とある森ガールさんのための、こぶりで可愛らしいプーッコをご紹介しましょう。
この森ガールさん、北アルプスの稜線にもお出かけになるようなお方なのですが、ふだんからも里山やフィールドで多くの時間をお過ごしのようで、その際にブルーまたはパープル系のアイテムをご愛用と拝察いたしました。そこで、深めのブルーのカラースペーサを挟みまして、ローズウッドと白樫のコントラストを軸に、アクセントにレザーワッシャーを取り入れた作品に仕上げてみました。
製作に先立ちましてはこのように考えました。まず、美しくなければいけないということ。道具は、持ち主に似てなくてはならないのです。つぎに、愛着を持ってお使いいただきたかったので、オーナー様の掌にしっくりなじむ小振りなハンドル、ブレードといたしました。荒っぽいバトニングをなさるようなことは想定せず、ひだまりで林檎を剥いたり、ちょっとした細工にお使いいただけるようなイメージです。やや脱線しますが、細かい作業で自由自在に使いこなせるブレードの長さは、人差し指の長さまでなのです。じゃが芋の芽をくり抜く、リンゴの芯をえぐる、これを安全に自由自在に行うには、人差し指より長い刃物は不向きなのです。

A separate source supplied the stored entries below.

Transcription factor: HEY1 (hes related family bHLH transcription factor with YRPW motif 1)
Species: Homo sapiens
Database: ChEA3 tissue library, upper GI
Content: genes co-expressed with the factor in samples of this tissue

Co-expressed genes (300):
OR6C4, RP11-93H12.3, CTD-2315A10.2, RP11-432F4.2, CEP57L1P1, AC245015.1, RP11-678D18.1, RP11-451O13.1, RPL21P109, CTC-448F2.3, CD200R1L, RP11-440K22.1, RP11-296O14.1, RP13-75G22.1, SLC22A10, GAPDHP39, AC105399.2, TEKT5, RP11-134F2.7, CTC-260E6.2, RP11-570P14.1, AC108039.1, BCAN, RP11-446E24.4, LAMP5,
RP11-83J16.1, OR10R1P, RP11-435F13.2, RP13-140E4.1, AC007560.1, SOX10, ROPN1, TMEM253, SHC4, KRT8P36, MATN4, RPSAP43, SEPTIN7P7, S100B, NTSR1, MINAR1, GIPC3, LSM1P1, PLP1, RBM44, FMO1, PSG4, SORCS1, CTC-260E6.9, CTC-493P15.2,
CD79B, RP11-466F5.3, COL22A1, VMAC, CYP4A11, KCND1, PAQR6, ABCD2, ADAM22, ZNF195, SHD, GAPDHP60, PABPC3, RP11-15K19.2, OLFML2A, COL25A1, FOXD3, CHST1, RP11-104G3.7, EIF3EP1, PNPLA5, SCHIP1, MYH8, C19orf81, HOXA13,
PCDH19, TTYH1, KIF4A, RPL21P129, RP11-182N22.7, VDAC1P4, LYAR, SEMA5B, ZNF536, FAM181A, ZBTB44, GAPT, POLE2, LGI4, HDDC2, RIIAD1, LMBRD2, SAMD1, SPOCK3, CEP295NL, CEP89, RP13-33H18.1, HAND2, KLHDC8A, KDF1,
NKAIN3, SAMD4B, ZNF160, MTCL3, RPL17P25, GAS7, CERKL, LYPD1, RP11-44N17.2, RP11-567O18.1, SLC22A3, SLC35F1, CSMD2, ATP1B3, CTCF, OR2A1, ZNF227, HNRNPCP1, E2F3, RP11-538P18.1, CTD-2207L17.1, COL20A1, RASSF4, MC2R, NES,
PTPRZ1, GRIK3, MESP2, TUBB1, TMOD2, SEC14L3, CXXC5, CDRT4, PPP1R18, RP3-393P12.1, BORCS8-MEF2B, PRDM2, SF3A1, DHRS4L1, NAP1L6P, POLR2H, RP11-958N24.2, NDUFB5, NGF, RP11-507E23.1, LSM4, DNAJC1, ZNF852, ING2, ZNF484,
SAP130, TIGIT, TMSB15A, CYP2F1, PIP5K1P1, H1-1, HNRNPA1P72, RP11-509M23.1, LIN7B, CXorf65, PDHB, B3GAT2, OR5BE1P, SUMO2P16, RP1-206D15.5, RPS7P13, HOXB2, NRXN1, SERP2, MYBL1, MKRN2, ENSAP2, COMMD8, PRDM9, FIG4,
ATP11A, ANKRD34A, CHST14, PTP4A3, FAM222A, RTF2, CTC-260F20.3, RP11-311P8.2, AVEN, RGCC, RP5-862P8.2, ABCA8, DRAM2, ALDOC, ZNF683, NCAPGP1, CDH19, CDK5RAP2, SOX8, KCNMB3P1, B3GALT2, SLC15A3, B3GALT4, FIGN, SPATA3,
TSEN54, AURKB, HEY2, RTP4, UTP6, OR4F13P, VRK1, SLAMF9, COMMD4, C1orf35, TET2, RBMXL1, SFR1, RP11-62E14.2, KIF1A, AC156455.2, ICA1L, MSANTD4, FRAS1, OTUD6A, SPRTN, RBM34, RP11-1074O12.1, VMA21, PCDHB5,
ZFHX4, SMIM29, ANKRD36BP2, KLRK1, ZNF575, HSPBP1, RPS8P3, RP11-44M6.3, CORO2B, LEMD1, FAM24B, LAMTOR2, VGLL3, TPM4P1, FEN1, RP4-566D2.1, ENKD1, RNASEH2C, INCA1, ZNF833P, COG5, CTD-2545M3.6, PPFIA4, TMEM217, RPS4XP19,
CCDC43, CTD-2583A14.10, H2AC11, RAB20, ECEL1, KHK, SYN3, GS1-393G12.13, PMFBP1, GDPD2, TLCD5, SPINK6, NPAP1P3, PRIMA1, IGF2BP2, RP3-509L4.3, FAM114A2, GLB1L2, COL9A3, DLX2, POC1A, MEF2B, MAPRE2, ASAH2, IL17RB,
RP1-168P16.3, GBA1LP, NKAIN4, PPA2, RP11-380G5.3, RP4-604A21.1, RP11-74E24.2, SPMIP6, POP1, ARHGAP4, SCRG1, APOE, IGFBP4, SAMD9L, GLRA3, PAGE2B, MAGEC1, MEP1B, MAGEB1, SDHB, PRSS56, MAGEB2, AC009950.1, PCDHA11, FTHL17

板前さんも、普通出刃包丁を使いますが、場合によっては「鯵切」という短いものに持ち替えます。ポイント付近のスパインに人差し指の先端を添えて使うような繊細な仕事ということですね。私自身が使いこなせているナイフのブレード長を計ってみました。Lauri社のプーッコで95ミリでした。そして人差し指は、100ミリでした。こんな理由もありまして、私には100ミリを超えるプーッコは作れません。鉈のように使うレウクであれば、240ぐらいまで手掛けられそうなのですが。
さて、ハンドルを組み立てていきます。そして接着後、タングの末端を叩きます。ひたすら叩きます。ブレードからつながるこの尻尾が、ハンドル部材をがっちり固定してくれます。本場の北欧では、最後はつるつるに磨き上げて鉄と真鍮をぷるん、とまとめてしまうのですが、私はカシメた末端のこの様子を残しておくことがあります。
ハンドルの研磨中です。白樫の木目、鹿角の表情、作っていて飽きることがありません。天然素材の美しさ、これに尽きます。
400番ぐらいでハンド研磨の最中です。ここでほぼ形状が決まり、この後はリューターなどで番手を上げて滑らかな質感を探っていきます。
さて、シースを作って完成です。
小振りなブレードとハンドル、おわかりいただけますか?
先に書きましたタング末端の処理です。北欧的には「これは未完成!」とお𠮟りを受けるかもしれません。
ブレードは、グラインダー痕もそのまま、実はファクトリーメイドのままなんです。軽く革砥を当てただけですが、それでもLauri社のブレードは素晴らしい切れ味です。
オーナー様がこの作品に「銘」を授けてくださいました。銘、小紫。
たましいより、ありがとうございます。刃こぼれして、まくれて、折れるまでお使いください。どうぞよろしく、お願い申し上げます。